On the other hand, $SU(3)$ is a non-abelian group so it has many $k$ dimensional representations for $k > 1$. Given an $k$ dimensional representation, states in that representation are labelled by $k$ numbers, $a_1,\cdots,a_k$.
A quark lives in the 3 dimensional fundamental representation so in general, we need 3 numbers to represent its state. In general a quark state is of the form
$$
| q \rangle = a_1 | r \rangle + a_2 | g \rangle + a_3 | b \rangle
$$
When we say a quark is red, we mean it has labels $(a_1,a_2,a_3) = (1,0,0)$. Of course, a quark in general can be in any superposition of states.
A gluon is in the 8 dimensional adjoint representation so it is labelled in general by 8 numbers

EDIT 2: It looks like I have misunderstood OP's question. It seems they meant to ask the similarity (or difference) between the abelian and the non-abelian transformation laws.
In the Abelian case, the transformation law is
$$
\psi \to e^{ i \theta   n } \psi 
$$
Here, $\theta$ labels the parameter for the transformation and $n$ labels the representation under which $\psi$ transforms (aka its electric charge).
In the non-Abelian case, the transformation law is
$$
\psi \to e^{ i \theta^a T^a } \psi
$$
Here $\theta^a$ are the parameters for the transformation (analogous to $\theta$ in the $U(1)$ case) and the generators $T^a$ are the generators in the representation under which $\psi$ transforms (analogous to $n$ in the $U(1)$ case).
As an example, if the group is $SU(2)$ then

*

*If $\psi$ transforms in the trivial representation, then $T^a = 0$.


*If $\psi$ transforms in the fundamental representation, then $T^a = \frac{1}{2} \sigma^a$ where $\sigma^a$ are the Pauli matrices.


*If $\psi$ transforms in the adjoint representation, then
$$
T^1 = \left(
\begin{array}{ccc}
 0 & 0 & 0 \\
 0 & 0 & -i \\
 0 & i & 0 \\
\end{array}
\right) , \qquad T^2 = \left(
\begin{array}{ccc}
 0 & 0 & i \\
 0 & 0 & 0 \\
 -i & 0 & 0 \\
\end{array}
\right) , \qquad T^3 = \left(
\begin{array}{ccc}
 0 & -i & 0 \\
 i & 0 & 0 \\
 0 & 0 & 0 \\
\end{array}
\right) . 
$$
One can similarly write down all the matrices for $SU(3)$ as well but it's longer so I won't bother here (see here).
To make my point once again - the ``charge'' of any particle always corresponds to its representation under the symmetry group. For the $U(1)$ group, representations are labelled by one integer $n$ so we call $n$ the electric charge. In the non-Abelian case, representations are not labelled by just one integer so the labelling is not so simple. In this case, we simply give a name to the representation. Using this language, we would say that the color charge of a quark is "fundamental" and the color charge of a gluon is "adjoint".
Within a representation, there are many states!

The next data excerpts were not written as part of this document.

A KEGG organism pathway
Organism: Nocardia wallacei (Prokaryotes > Bacteria > Actinomycetota > Nocardia)

Reactions:
N-Monomethyl-2-aminoethylphosphonate => Phosphonoacetaldehyde. N-Monomethyl-2-aminoethylphosphonate + Oxygen + H2O <=> Phosphonoacetaldehyde + Methylamine + Hydrogen peroxide (R13384, EC 1.5.3.27). Catalysed by 2-(methylaminoethyl)phosphonate oxidase: NWFMUON74_22250.
2-Aminoethylphosphonate => Phosphonoacetaldehyde. 2-Aminoethylphosphonate + Oxygen + H2O <=> Phosphonoacetaldehyde + Ammonia + Hydrogen peroxide (R13389, EC 1.5.3.27). Catalysed by 2-(methylaminoethyl)phosphonate oxidase: NWFMUON74_22250.

The pathway described above: Phosphonate and phosphinate metabolism - Nocardia wallacei
KEGG pathway nwl00440
Class: Metabolism > Metabolism of other amino acids
AGORA2 Yokenella regensburgei ATCC 43003: Arginine and proline metabolism
Organism: Yokenella regensburgei ATCC 43003
37 reactions and 50 genes.

reaction | equation | compartment | EC | gene rule | PMID
1P4H2CBXLAH: 1-Pyrroline-4-hydroxy-2-carboxylate aminohydrolase (decyclizing) | 1-Pyrroline-4-hydroxy-2-carboxylate + H2O + H+ <-> 2,5-Dioxopentanoate + Ammonium | cytosol | 3.5.4.22 | g.23117.CDS.2099 or g.23117.CDS.3031 | -
5DOAN: 5-deoxyadenosine nuclosidase | 5-Deoxyadenosine + H2O -> 5-deoxyribose + Adenine | cytosol | - | - | -
ACONMT: Trans-aconitate methyltransferase | trans-Aconitate + S-Adenosyl-L-methionine -> E-3-carboxy-2-pentenedioate 6-methyl ester + S-Adenosyl-L-homocysteine | cytosol | 2.1.1.144 | g.23117.CDS.3118 | -
ACOTA: acetylornithine transaminase | N(2)-acetyl-L-ornithine + 2-Oxoglutarate <-> 2-acetamido-5-oxopentanoate + L-glutamate | cytosol | 2.6.1.11 | 1002368.3.1202_7.peg | -
GLU5K: glutamate 5-kinase | ATP + L-glutamate -> ADP + L-Glutamate 5-phosphate | cytosol | 2.7.2.11 | 1002368.3.1973.peg | -
G5SDr: Glutamate-5-semialdehyde dehydrogenase, reversible | L-Glutamate 5-phosphate + H+ + NADPH <-> L-Glutamate 5-semialdehyde + NADP+ + phosphate | cytosol | 1.2.1.41 | 1002368.3.1974.peg | -
ORNTAC: ornithine transacetylase | N(2)-acetyl-L-ornithine + L-glutamate <-> N-acetyl-L-glutamate(2-) + Ornithine | cytosol | 2.3.1.35 | 1002368.3.1203_17.peg | -
HYPSUCORNS: putative succinylornthine synthesis (hypothetical reaction) | Ornithine + Succinate -> H2O + N2-Succinyl-L-ornithine | cytosol | - | - | -
SOTA: Succinylornithine transaminase | 2-Oxoglutarate + N2-Succinyl-L-ornithine -> L-glutamate + N2-Succinyl-L-glutamate 5-semialdehyde | cytosol | 2.6.1.81 | g.23117.CDS.2823 | -
SGSAD: Succinylglutamic semialdehyde dehydrogenase | H2O + NAD+ + N2-Succinyl-L-glutamate 5-semialdehyde -> 2 H+ + NADH + N2-Succinyl-L-glutamate | cytosol | 1.2.1.71 | g.23117.CDS.2671 | -
SGDS: Succinylglutamate desuccinylase | H2O + N2-Succinyl-L-glutamate -> L-glutamate + Succinate | cytosol | 3.5.1.96 | g.23117.CDS.2336 or g.23117.CDS.2336 | -
ADMDCr: Adenosylmethionine Decarboxylase | S-Adenosyl-L-methionine + H+ <-> S-Adenosylmethioninamine + CO2 | cytosol | 4.1.1.50 | g.23117.CDS.65 | -
ALPHNH: allophanate hydrolase | Allophanate + H2O + 3 H+ -> 2 CO2 + 2 Ammonium | cytosol | 3.5.1.54 | g.23117.CDS.2486 and g.23117.CDS.1965 | -
ARGDA: Arginine deiminase | L-arginine + H2O -> L-citrulline + Ammonium | cytosol | 3.5.3.6 | g.23117.CDS.509 or g.23117.CDS.509 | -
ARGDC: arginine decarboxylase | L-arginine + H+ -> agmatinium(2+) + CO2 | cytosol | 4.1.1.19 | g.23117.CDS.2401 or g.23117.CDS.1589 or g.23117.CDS.2572 | -
AGMD: Agmantine deiminase | agmatinium(2+) + H2O -> N-Carbamoylputrescine + Ammonium | cytosol | 3.5.3.12 | g.23117.CDS.2409 | -
AGMT: agmatinase | agmatinium(2+) + H2O -> Putrescine + Urea | cytosol | 3.5.3.11 | g.23117.CDS.1612 | -
PTRCTA: Putrescine Transaminase | 2-Oxoglutarate + Putrescine -> 4-Aminobutanal + L-glutamate | cytosol | 2.6.1.29 | g.23117.CDS.1118 | -
UREA: urease | H2O + 2 H+ + Urea -> CO2 + 2 Ammonium | cytosol | 3.5.1.5 | g.23117.CDS.992 | -
AST: Arginine succinyltransferase | L-arginine + Succinyl-CoA -> CoA + H+ + N2-Succinyl-L-arginine | cytosol | 2.3.1.109 | g.23117.CDS.2792 | -
SADH: Succinylarginine dihydrolase | 2 H2O + 2 H+ + N2-Succinyl-L-arginine -> CO2 + 2 Ammonium + N2-Succinyl-L-ornithine | cytosol | 2.6.1.69 | g.23117.CDS.2664 or g.23117.CDS.509 | -
CBMKr: Carbamate kinase | ATP + CO2 + Ammonium <-> ADP + Carbamoyl phosphate + 2 H+ | cytosol | 2.7.2.2 | g.23117.CDS.987 or g.23117.CDS.850 or g.23117.CDS.231 | -
ACOCT: N-acetylornithine carbamoyltransferase | N(2)-acetyl-L-ornithine + Carbamoyl phosphate -> N-Acetyl-L-citrulline + phosphate | cytosol | 2.1.3.9 | 1002368.3.peg.322 or 1002368.3.peg.327 | -
EHGLAT: L-Erythro-4-Hydroxyglutamate:2-Oxoglutarate Aminotransferase | 2-Oxoglutarate + erythro-4-hydroxy-L-glutamate(1-) -> 4-hydroxy-2-oxoglutarate(2-) + L-glutamate | cytosol | 2.6.1.1 | g.23117.CDS.827 or g.23117.CDS.1512 or g.23117.CDS.2291 or g.23117.CDS.332 or g.23117.CDS.3114 or g.23117.CDS.2612 or g.23117.CDS.1346 or g.23117.CDS.2235 or g.23117.CDS.2333 or g.23117.CDS.3090 | -
DDPGA: 2-dehydro-3-deoxy-phosphogluconate aldolase | 4-hydroxy-2-oxoglutarate(2-) <-> glyoxylate + Pyruvate | cytosol | 4.1.2.14 | ((g.23117.CDS.3633 or g.23117.CDS.773 or g.23117.CDS.306) and g.23117.CDS.3633) or (g.23117.CDS.306 or g.23117.CDS.3633 or g.23117.CDS.773) | -
GGGABADr: gamma-glutamyl-gamma aminobutyric acid dehydrogenase | gamma-glutamyl-gamma-butyraldehyde + H2O + NADP+ <-> gamma-glutamyl-gamma aminobutyric acid + 2 H+ + NADPH | cytosol | 1.2.1.- | g.23117.CDS.3181 or (g.23117.CDS.1794 or g.23117.CDS.4350) | -
GGGABARr: Gamma-glutamyl-gamma aminobutyric acid dehydrogenase, NAD | gamma-glutamyl-gamma-butyraldehyde + H2O + NAD+ <-> gamma-glutamyl-gamma aminobutyric acid + 2 H+ + NADH | cytosol | 1.2.1.- | g.23117.CDS.3181 or (g.23117.CDS.4350 or g.23117.CDS.1794) | -
MTAN: methylthioadenosine nucleosidase | 5-Methylthioadenosine + H2O -> 5-Methylthio-D-ribose + Adenine | cytosol | 3.2.2.16 | g.23117.CDS.560 and g.23117.CDS.560 | -
P5CRyr: L-ProlineNADP+ 5-oxidoreductase | NADP+ + L-proline <-> 1-Pyrroline-5-carboxylate + 2 H+ + NADPH | cytosol | 1.5.1.2 | 1002368.3.peg.2066 | -
PRO1x: L-ProlineNAD+ 5-Oxidoreductase | NAD+ + L-proline -> 1-Pyrroline-5-carboxylate + 2 H+ + NADH | cytosol | 1.5.1.2, 1.5.99.8 | g.23117.CDS.2113 | -
PROD2: Proline Dehydrogenase | FAD + L-proline -> 1-Pyrroline-5-carboxylate + FADH2 + H+ | cytosol | 1.5.-.-, 1.5.99.8 | g.23117.CDS.2232 | -
PROD3: Proline dehydrogenase (trans-4-Hydroxy-L-proline) | trans-4-hydroxy-L-proline + FAD <-> L-1-Pyrroline-3-hydroxy-5-carboxylate + FADH2 + H+ | cytosol | 1.5.99.8 | g.23117.CDS.2232 | -
SUCCITRDSs: N-succinyl-L-citrulline desuccinylase (spontaneous) | H2O + N-succinyl-L-citrulline -> L-citrulline + H+ + Succinate | cytosol | - | - | -
GSPMDA: Glutathionylspermidine amidase | Glutathionylspermidine + H2O -> Reduced glutathione + Spermidine | cytosol | 3.5.1.78 | g.23117.CDS.1449 | -
GSPMDS: Glutathionylspermidine synthetase | ATP + Reduced glutathione + Spermidine -> ADP + Glutathionylspermidine + H+ + phosphate | cytosol | 6.3.1.8 | g.23117.CDS.1449 | -
SPMDAT1: Spermidine acetyltransferase | Acetyl-CoA + Spermidine -> N(1)-acetylspermidinium(2+) + CoA + H+ | cytosol | 2.3.1.57 | g.23117.CDS.3828 | -
SPMDAT2: Spermidine acetyltransferase (N8) | Acetyl-CoA + Spermidine -> CoA + H+ + N(8)-acetylspermidinium(2+) | cytosol | 2.3.1.57, 2.6.1.29 | g.23117.CDS.3828 | -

Again, in $U(1)$ case representations are one-dimensional, so each representation contains just ONE (unique) state. Therefore, apart from the integer $n$ no other information is required to describe this state.
In the non-abelian case, representations are higher dimensional, so in order to describe the state of the particle, one needs more information than just its representation - we need to specify the exact vector. So the color charge of a quark is "fundamental" and its color charge state can be red, green, or blue (or superposition thereof).